August 26th.—Rose very early, the Doctor
acting as camp-master and making every one fly round, so that we got off
half an hour before sunrise. The thermometer then stood at thirty degrees,
and heavy hoar-frost lay on the rich deep grass. A dense fog rose as the
frost exhaled in dew, and, the sun's rays striking on this, formed a
beautiful fog-bow that hung before us during fully an hour's travelling.
Passing up the valley parallel to the river, to where it turns southerly
in a somewhat different direction, we ascended the plateau on the other
side and skirted its edge for some distance, going through tall heavy
grass and a country which seemed to possess every qualification for
successful stock-raising. The road showed the influence of recent rains
that, the Victoria settlers told us, had been so heavy this August as to
have completely stopped haying operations. Every marsh was a bog, every
creek swollen, and as good soil makes bad roads, our progress was
necessarily slow. Still by getting a good start, and by "pegging away" we
made forty-four miles in our three "spells." The first was to the
Wassetenow, (or opening in the bank) so called from the cleft it has made,
in the ridge, to get to the Saskatchewan. The cleft, instead of showing
the usual broad rounded valley, is cut sharp and clean as if with a knife,
partly by the force of the stream and partly by land slides. We next
passed successively "Sucker" "Vermilion" and "Deep" Creeks, besides
several smaller ones, and camped at the last named. The road descended
twice to the Saskatchewan, which showed the same clayey look as at
Carlton, and ran with almost as great a volume though more than three
hundred miles nearer its source. For thirty miles to-day the trail was
through thick woods of aspen, poplars, birch, tamarack, spruce and pine.

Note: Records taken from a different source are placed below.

Compound: Borussertib
Species: Homo sapiens
Database: Probes & Drugs

Targets (7):
- ADRA1A (adrenoceptor alpha 1A): biochemical pActivity 5.58
- ADRA1B (adrenoceptor alpha 1B): biochemical pActivity 5.37
- AKT1 (AKT serine/threonine kinase 1): inhibitor; covalent; biochemical pActivity 9.1; cellular pActivity 8.41
- AKT2 (AKT serine/threonine kinase 2): inhibitor; biochemical pActivity 7.23; cellular pActivity 7.38
- AKT3 (AKT serine/threonine kinase 3): biochemical pActivity 6.86
- HRH2 (histamine receptor H2): biochemical pActivity 6.06
- SLC6A3 (solute carrier family 6 member 3): biochemical pActivity 5.44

Much of the wood was good timber, from one to two feet in diameter with
tall straight shafts, as thick fifty or sixty feet up as when five or six
feet from the ground. There are occasionally alternate sections of aspen
and spruce for half a mile or so; in one place the underbrush thick and
green; in another the soil so bare and the trees so branchless, that
movement in any direction is easy.
Camped before sunset within twenty-seven miles
of Edmonton, and in honour of the event brought out our only bottle of
claret. As we had no ice, Terry shouted to "Souzie" to bring some cold
water, but no Souzie appearing he varied the call to "Pimmican!" This
brought Souzie to the front, and great was his indignation when a bucket
was put into his hands, instead of the rich pemmican he was never tired of
feasting on. Terry had a decidedly Irish contempt for Indians,
half-breeds, or "coloured -entlemen" of any kind; and Souzie was
especially obnoxious, because of his magnificent appetite, and because
with Indian carelessness he often mislaid the belongings of the party, as
if, remarked Terry confidentially to the Secretary:-"I carried tillygraph
wires in my head."
August 27th.—Off this morning again before sunrise, and breakfasted
fourteen miles from camp at a little Creek near "Horse Hill," where the
"guard" of Edmonton was formerly located. On the way crossed a strong
rapid-running stream called Sturgeon Creek, from which twenty-five pound
fish are often taken. We had left the thick woods last evening, and the
country to-day was open and elevated. Thirty miles to our left the Beaver
Hills, on the other side of the Saskatchewan, formed a bold background of
deep blue. Mr. McDougal pointed out a spot near our breakfast "spelling
place," where his predecessor had ' a remarkable escape when travelling.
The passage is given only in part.